Aber was ist mit den abgebrannten Brennelementen – sind diese nicht für Hunderttausende von Jahren radioaktiv? So wie die Strahlung funktioniert, sind die Abfallprodukte, die am stärksten radioaktiv sind, auch am kürzesten haltbar, und diejenigen, die eine lange Lebensdauer haben, sind weit weniger gefährlich. Etwa 40 Jahre, nachdem der Brennstoff zu Abfall geworden ist, sind die Wärme und die Radioaktivität der Pellets um über 99 Prozent gesunken. Nach etwa 500 Jahren müssten die Abfälle abgebaut und eingeatmet oder verschluckt werden, um nennenswerte Schäden zu verursachen.
Vergleichen Sie dies mit anderen gefährlichen industriellen Stoffen, die wir auf weniger sichere Weise lagern und die mit der Zeit nicht weniger giftig werden. Nehmen Sie Ammoniak: Es ist hochgiftig, ätzend, explosiv und kann auslaufen. Seit 2010 wurden Hunderte von Verletzungen und sogar einige Todesfälle im Zusammenhang mit Ammoniak gemeldet, und wir produzieren und transportieren weiterhin jährlich Millionen von Tonnen davon in Pipelines, Schiffen und Zügen für Düngemittel und andere Zwecke.

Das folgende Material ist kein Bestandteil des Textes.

GOBP_GLOMERULAR_EPITHELIUM_DEVELOPMENT
Homo sapiens, MSigDB 2026.2.Hs, GO biological process

glomerular epithelium development

Exact source: GO:0072010

Members (20):
- BASP1 (brain abundant membrane attached signal protein 1)
- CD24 (CD24 molecule)
- CD34 (CD34 molecule)
- EDN1 (endothelin 1)
- EDNRA (endothelin receptor type A)
- FOXC1 (forkhead box C1)
- FOXJ1 (forkhead box J1)
- IQGAP1 (IQ motif containing GTPase activating protein 1)
- JAG1 (jagged canonical Notch ligand 1)
- KLF15 (KLF transcription factor 15)
- MAGI2 (membrane associated guanylate kinase, WW and PDZ domain containing 2)
- MYO1E (myosin IE)
- NOTCH2 (notch receptor 2)
- NPHS1 (NPHS1 adhesion molecule, nephrin)
- NPHS2 (NPHS2 stomatin family member, podocin)
- PECAM1 (platelet and endothelial cell adhesion molecule 1)
- PODXL (podocalyxin like)
- PROM1 (prominin 1)
- PTPRO (protein tyrosine phosphatase receptor type O)
- WT1 (WT1 transcription factor)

Da Atommüll in der Vorstellung vieler Menschen – vor allem derjenigen, die den Kalten Krieg erlebt haben – ein übergroßes Risiko darzustellen scheint, dreht sich die Diskussion um dauerhafte Lösungen, wie die Vergrabung in einer Anlage wie dem vorgeschlagenen Yucca Mountain-Projekt in Nevada. Die Konsolidierung abgebrannter Brennelemente in einer zentralen Anlage mag andere Vorteile haben, aber die Sicherheit ist nicht das Hauptanliegen.
Manche befürchten, dass wir der nächsten Generation die Last der Abfallentsorgung aufbürden, wenn wir eine solche Anlage nicht bauen. Aber als junger Mensch in meinen 20ern, der dieses Jahr ein Kind erwartet, fühle ich mich sehr wohl mit der Art und Weise, wie wir mit nuklearen Abfällen umgehen, damit, mehr davon zu produzieren und diese Verantwortung an unsere Kinder weiterzugeben. Ich hoffe, dass die Generation meiner Tochter viele neue Kernkraftwerke erben wird, die saubere Energie erzeugen – und den damit verbundenen Abfall.
Die Abfälle sollten wirklich ein Hauptargument für die Kernenergie sein, insbesondere für diejenigen, denen die Umwelt am Herzen liegt: Er ist nicht sehr groß, lässt sich leicht eindämmen, wird mit der Zeit immer sicherer und kann recycelt werden. Und jeder Behälter mit abgebrannten Brennelementen steht nach einer Schätzung für etwa 2,2 Millionen Tonnen Kohlenstoff, die nicht durch fossile Brennstoffe in die Atmosphäre gelangt sind. Für mich bedeutet jedes Fass Hoffnung auf eine sicherere, bessere Zukunft.
*Madison Hilly ist die Gründerin der Campaign for a Green Nuclear Deal. Sie schrieb diesen Kommentar für die New York Times.